Ports throughout Europe have been hit hard by the current Covid-19 pandemic. This can be seen clearly in the recently published volume statistics from Europe’s largest ports. They are also feeling the knock-on effect of cancelled calls – in many cases up to 30 per cent. In contrast, the Port of Gothenburg has increased its container volume, there have been no cancelled calls, and none are planned.
Figures published by the port authorities reveal that container volumes at the 10 largest ports in Europe fell by an average of five per cent during the first quarter compared with last year. In contrast, container volumes at the Port of Gothenburg increased by eight per cent during the same period.
“The European trend is striking although at the same time we are particularly proud that thanks to our consistently high level of customer service and a flexible and developed product offering we have emerged unscathed,” said Dennis Olesen, chief executive of the container terminal operator APM Terminals Gothenburg.
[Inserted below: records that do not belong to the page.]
Nucleotides in Halomonas subglaciescola ACAM 12
Subsystem of EMBL GEMs Halomonas subglaciescola ACAM 12, a genome-scale metabolic model of Halomonas subglaciescola ACAM 12. It holds 3 reactions and 3 genes.
The model file names no subsystems; reactions are grouped by the subsystem or pathway that their identifiers have in BiGG, VMH, KEGG or MetaCyc.

- CMP + CTP <=> 2 CDP in the cytosol. Adenylate kinase, encoded by WP_079553916.1.
- CTP + DCMP <=> CDP + DCDP in the cytosol. Adenylate kinase, encoded by WP_079553916.1.
- ATP + H+ + Sulfate => Adenosine 5'-phosphosulfate + Diphosphate in the cytosol. Sulfate adenylyltransferase (EC 2.7.7.4), encoded by WP_079551480.1 and WP_079551636.1.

According to Elvir Dzanic, Port of Gothenburg chief executive, the open approach adopted by Sweden to the world, and the fact that Swedish industry has continued to export during the Covid-19 pandemic, are further factors that make the Port of Gothenburg the exception in the European port statistics table.
“We offer a wide range of services, a highly efficient rail infrastructure, and the capacity to remain sustainable even more testing times. Freight flows from all over the country are being concentrated increasingly on Gothenburg as companies reassess their logistics concepts.”
No cancelled calls in Gothenburg
Large numbers of calls by ocean-going vessels were cancelled at European ports during the first quarter, disrupting freight flows. In Gothenburg, no direct calls have been cancelled – services to and from Asia using the world’s largest vessels have continued, week in, week out.
“Weekly services between Gothenburg and Asia have proved to be the most important lifeline for Swedish imports and exports. Ensuring traffic continues without disruption is vital. And we also see more goods able to become rail born and move through Gothenburg, which is reassuring as it brings continuity to Swedish trade with the world,” said Dennis Olesen.
Despite the difficulty of predicting when the Covid-19 pandemic might end, Elvir Dzanic is upbeat about the future, both for the port in general and for container traffic in particular.
“As we were among the first to react to the Covid-19 pandemic, with quick, decisive measures early on, we were able to assure access to this major freight hub, allowing us to stay focused on the road ahead. Together with the other companies at the port we are working ceaselessly to satisfy the needs of the market through a series of key initiatives, including deepening of the fairway, enhancing transshipment potential, and expanding the port’s rail concept, which is already one of the most successful in the world,” said Elvir Dzanic.